For the entries that follow, restate word for word the line containing "- OB02G14740", the line containing "Parent terms: is", and every line that lies between them.

Excerpts from a dataset
******************************

Organism: Oryza brachyantha
Source: MapMan bin assignment (PLAZA 5.0)

Heavy metal cation-transporting (9):
- LOC102703046 (cation-transporting ATPase HMA5)
- LOC102703276 (copper-transporting ATPase HMA4)
- LOC102705459 (copper-transporting ATPase PAA1, chloroplastic)
- LOC102705621 (copper-transporting ATPase HMA5)
- LOC102706206 (cadmium/zinc-transporting ATPase HMA2)
- LOC102720335 (probable cadmium/zinc-transporting ATPase HMA1, chloroplastic)
- OB02G14740
- OB03G15820
- OB07G15960

MapMan bin: Solute transport > primary active transport > P-type ATPase superfamily > P1 family
Identifier: 24.1.2.1
Parent terms: is a Solute transport > primary active transport > P-type ATPase superfamily
Child terms with annotated genes: Solute transport > primary active transport > P-type ATPase superfamily > P1 family > P1B-type heavy metal cation-transporting ATPase (HMA) (9)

******************************

* _Answer below_
- OB02G14740
- OB03G15820
- OB07G15960

MapMan bin: Solute transport > primary active transport > P-type ATPase superfamily > P1 family
Identifier: 24.1.2.1
Parent terms: is a Solute transport > primary active transport > P-type ATPase superfamily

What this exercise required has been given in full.